Applying for any form of credit leaves a mark on your credit history. Making lots of applications in a short space of time because you keep getting rejected means you risk damaging your credit score. Avoid this by checking your credit history before applying for a remortgage. If your credit score is low, you may want to build it up first.
Loan-to-Value Ratio
The final thing a lender will consider is the loan-to-value ratio. This is essentially how much equity you own in your home versus how much money you need for your extension. It is quite easy to calculate this by taking the amount you still owe on your mortgage away from how much the property is worth.
For example: Jenny has a house worth £300,000. She has paid back £150,000 of her mortgage. Therefore she owns £150,000 equity in, or 50% of, her home. The loan-to-value ratio is 50%.
The lower your loan-to-value ratio, the higher chance you have of your application being accepted. If you have only paid off a small amount of your home, say, 10%, you may struggle to access good interest rates when you remortgage, or you may be rejected outright.
Think About Your Other Options
Remortgaging is one way to finance your extension. But there are other options that might be better for your personal circumstances.
- Saving up the cash: Sometimes the safest option is to save up until you can afford the extension outright. This way you will hopefully add value to your home without having to borrow for it. But if you need the extra space urgently and don’t have the cash, there are other ways you can access finance without remortgaging.
- Taking out a loan: Adding the cost of your extension to your mortgage isn’t the only way you can access a loan. You could take out a personal, or joint loan with your partner, to finance it instead. This will mean that you don’t have to change your mortgage and lose equity in your home.
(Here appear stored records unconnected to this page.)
Reductive citrate cycle (Arnon-Buchanan cycle) (module M00173, partly present):
1) Acetyl-CoA <=> Pyruvate. 2 Reduced ferredoxin + Acetyl-CoA + CO2 + 2 H+ <=> 2 Oxidized ferredoxin + Pyruvate + CoA (R01196, EC 1.2.7.1). Catalysed by pyruvate-ferredoxin/flavodoxin oxidoreductase: nifJ (YPZ3_1543). Alternatively: Pyruvate + CoA + Oxidized flavodoxin <=> Acetyl-CoA + CO2 + Reduced flavodoxin (R10866, EC 1.2.8.1). Catalysed by pyruvate-ferredoxin/flavodoxin oxidoreductase: nifJ.
2) Pyruvate <=> Phosphoenolpyruvate. ATP + Pyruvate + H2O <=> AMP + Phosphoenolpyruvate + Orthophosphate (R00199, EC 2.7.9.2). Catalysed by pyruvate, water dikinase: ppsA (YPZ3_1478).
3) Phosphoenolpyruvate <=> Oxaloacetate. Reaction R00345 (ppc), as in step 1 of module M00168.
4) Oxaloacetate <=> (S)-Malate. Reaction R00342 (mdh), as in step 2 of module M00168.
5) (S)-Malate <=> Fumarate. (S)-Malate <=> Fumarate + H2O (R01082, EC 4.2.1.2). Catalysed by fumarate hydratase, class I: fumA (YPZ3_2937); fumarate hydratase, class II: fumC (YPZ3_1594).
6) Fumarate <=> Succinate. Quinone + Succinate <=> Hydroquinone + Fumarate (R02164, EC 1.3.5.1). Catalysed by succinate dehydrogenase flavoprotein subunit: sdhA (YPZ3_1008); succinate dehydrogenase iron-sulfur subunit: sdhB (YPZ3_1009); succinate dehydrogenase membrane anchor subunit: sdhD (YPZ3_1007); succinate dehydrogenase flavoprotein subunit: frdA (YPZ3_0360); succinate dehydrogenase iron-sulfur subunit: frdB (YPZ3_0359); succinate dehydrogenase subunit C: frdC (YPZ3_0358); succinate dehydrogenase subunit D: frdD (YPZ3_0357).
7) Succinate <=> Succinyl-CoA. ATP + Succinate + CoA <=> ADP + Orthophosphate + Succinyl-CoA (R00405, EC 6.2.1.5). Catalysed by succinyl-CoA synthetase alpha subunit: sucD (YPZ3_1013); succinyl-CoA synthetase beta subunit: sucC (YPZ3_1012).
8) Succinyl-CoA <=> 2-Oxoglutarate. Reaction R01197. No gene of this genome is placed on this step.
9) 2-Oxoglutarate <=> Isocitrate. Isocitrate + NADP+ <=> 2-Oxoglutarate + CO2 + NADPH + H+ (R00267, EC 1.1.1.42). Catalysed by isocitrate dehydrogenase: icdA (YPZ3_2051).
10) Isocitrate <=> cis-Aconitate. Isocitrate <=> cis-Aconitate + H2O (R01900, EC 4.2.1.3). Catalysed by aconitate hydratase: acnA (YPZ3_1632); aconitate hydratase 2 / 2-methylisocitrate dehydratase: acnB (YPZ3_3012).
11) cis-Aconitate <=> Citrate. Citrate <=> cis-Aconitate + H2O (R01325, EC 4.2.1.3). Catalysed by aconitate hydratase: acnA; aconitate hydratase 2 / 2-methylisocitrate dehydratase: acnB.
12) Citrate <=> (3S)-Citryl-CoA. Reaction R01322. No gene of this genome is placed on this step.
13) (3S)-Citryl-CoA <=> Oxaloacetate + Acetyl-CoA. Reaction R00354. No gene of this genome is placed on this step.

Further reactions:
- Acetyl-CoA <=> Malonyl-CoA. ATP + Acetyl-CoA + HCO3- <=> ADP + Orthophosphate + Malonyl-CoA (R00742, EC 6.4.1.2). Catalysed by acetyl-CoA carboxylase, biotin carboxylase subunit: accC (YPZ3_3142); acetyl-CoA carboxylase carboxyl transferase subunit alpha: accA (YPZ3_0967); acetyl-CoA carboxylase carboxyl transferase subunit beta: accD (YPZ3_2537); acetyl-CoA carboxylase biotin carboxyl carrier protein: accB (YPZ3_3143).
- 3-Hydroxypropionyl-CoA <=> Propenoyl-CoA. 3-Hydroxypropionyl-CoA <=> Propenoyl-CoA + H2O (R03045, EC 4.2.1.17). Catalysed by 3-hydroxyacyl-CoA dehydrogenase / enoyl-CoA hydratase / 3-hydroxybutyryl-CoA epimerase: faoA (YPZ3_2556); 3-hydroxyacyl-CoA dehydrogenase / enoyl-CoA hydratase / 3-hydroxybutyryl-CoA epimerase / enoyl-CoA isomerase: fadB (YPZ3_3324).
- Propenoyl-CoA <=> Propanoyl-CoA. Propanoyl-CoA + NADP+ <=> Propenoyl-CoA + NADPH + H+ (R00919, EC 1.3.1.-). Catalysed by acrylyl-CoA reductase (NADPH): YPZ3_3147.
- Crotonoyl-CoA <=> (S)-3-Hydroxybutanoyl-CoA. (S)-3-Hydroxybutanoyl-CoA <=> Crotonoyl-CoA + H2O (R03026, EC 4.2.1.17). Catalysed by 3-hydroxyacyl-CoA dehydrogenase / enoyl-CoA hydratase / 3-hydroxybutyryl-CoA epimerase: faoA; 3-hydroxyacyl-CoA dehydrogenase / enoyl-CoA hydratase / 3-hydroxybutyryl-CoA epimerase / enoyl-CoA isomerase: fadB.
- (S)-3-Hydroxybutanoyl-CoA <=> Acetoacetyl-CoA. (S)-3-Hydroxybutanoyl-CoA + NAD+ <=> Acetoacetyl-CoA + NADH + H+ (R01975, EC 1.1.1.35). Catalysed by 3-hydroxyacyl-CoA dehydrogenase / enoyl-CoA hydratase / 3-hydroxybutyryl-CoA epimerase: faoA; 3-hydroxyacyl-CoA dehydrogenase / enoyl-CoA hydratase / 3-hydroxybutyryl-CoA epimerase / enoyl-CoA isomerase: fadB.
- Acetoacetyl-CoA <=> Acetyl-CoA. 2 Acetyl-CoA <=> CoA + Acetoacetyl-CoA (R00238, EC 2.3.1.16). Catalysed by acetyl-CoA acyltransferase: YPZ3_2557, fadA (YPZ3_3325).
- Acetaldehyde <=> Acetyl-CoA. Acetaldehyde + CoA + NAD+ <=> Acetyl-CoA + NADH + H+ (R00228, EC 1.2.1.10). Catalysed by acetaldehyde dehydrogenase / alcohol dehydrogenase: adhE (YPZ3_1666).
- Oxaloacetate + Acetyl-CoA <=> Citrate. Citrate + CoA <=> Acetyl-CoA + H2O + Oxaloacetate (R00351, EC 2.3.3.1). Catalysed by citrate synthase: gltA (YPZ3_1006).
- Isocitrate <=> Oxalosuccinate. Isocitrate + NADP+ <=> Oxalosuccinate + NADPH + H+ (R01899, EC 1.1.1.42). Catalysed by isocitrate dehydrogenase: icdA.
- Oxalosuccinate <=> 2-Oxoglutarate. Oxalosuccinate <=> 2-Oxoglutarate + CO2 (R00268, EC 1.1.1.42). Catalysed by isocitrate dehydrogenase: icdA.
- 2-Oxoglutarate <=> L-Glutamate. L-Glutamate + NADP+ + H2O <=> 2-Oxoglutarate + Ammonia + NADPH + H+ (R00248, EC 1.4.1.13, 1.4.1.4). Catalysed by glutamate dehydrogenase (NADP+): gdhA (YPZ3_2193); glutamate synthase (NADPH) large chain: YPZ3_3211; glutamate synthase (NADPH) small chain: gltD (YPZ3_3210).
- 5-Oxopentanoate <=> Glutarate. 5-Oxopentanoate + NAD+ + H2O <=> Glutarate + NADH + H+ (R02401, EC 1.2.1.20). Catalysed by succinate-semialdehyde dehydrogenase / glutarate-semialdehyde dehydrogenase: YPZ3_1179, gabD (YPZ3_3170).
- L-Lysine <=> D-Lysine (R00460, EC 5.1.1.10). Catalysed by amino-acid racemase: YPZ3_2546; amino-acid racemase: alr (YPZ3_2014).
- 2-Oxoadipate <=> (R)-2-Hydroxyglutarate. 2-Oxoadipate + Oxygen <=> (R)-2-Hydroxyglutarate + CO2 (R13011, EC 1.13.11.93). Catalysed by 2-oxoadipate dioxygenase/decarboxylase: YPZ3_1276.
- (R)-2-Hydroxyglutarate <=> 2-Oxoglutarate (R13036, EC 1.1.-.-). Catalysed by (R)-2-hydroxyglutarate dehydrogenase: YPZ3_1480.
- Glycine <=> L-Serine. 5,10-Methylenetetrahydrofolate + Glycine + H2O <=> Tetrahydrofolate + L-Serine (R00945, EC 2.1.2.1). Catalysed by glycine hydroxymethyltransferase: glyA (YPZ3_2424).
- Hydroxypyruvate <=> D-Glycerate. D-Glycerate + NAD+ <=> Hydroxypyruvate + NADH + H+ (R01388, EC 1.1.1.81). Catalysed by glyoxylate/hydroxypyruvate/2-ketogluconate reductase: YPZ3_3498.
- D-Glycerate <=> 2-Phospho-D-glycerate. D-Glycerate + ATP <=> 2-Phospho-D-glycerate + ADP (R08572, EC 2.7.1.165). Catalysed by glycerate 2-kinase: glxK (YPZ3_2185).
- 2-Phospho-D-glycerate <=> Phosphoenolpyruvate. 2-Phospho-D-glycerate <=> Phosphoenolpyruvate + H2O (R00658, EC 4.2.1.11). Catalysed by enolase 1/2/3: eno (YPZ3_2974).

However, you will have to pay the loan back alongside your mortgage, so make sure you can afford it.
- Borrowing from family or friends: If you are lucky enough to have family or friends who can lend you the money for your extension, borrowing from them may be a cheaper option. You won’t have the worry of paying back extra on top of your mortgage or managing multiple loans. Just be careful when doing this because money can cause arguments and you don’t want to fall out with somebody you care about.
- Moving house: Adding extra rooms can be as time-consuming and expensive as simply moving to a home that suits you better. But if you are absolutely set on staying where you are, an extension may feel like your only option.
Final Thoughts
You should be absolutely sure that remortgaging is the right way to fund your extension, so consider all your options carefully. If you want to go ahead, there are quite a few steps to the application process. You will need to get a good idea of your plans and the cost in order to tell the lender about them. It is also a good idea to shop around in order to find the best deal available to you. All in all, adding an extension to your home is a stressful business. But if you need the extra space for a growing family or home office, you may find it well worth it.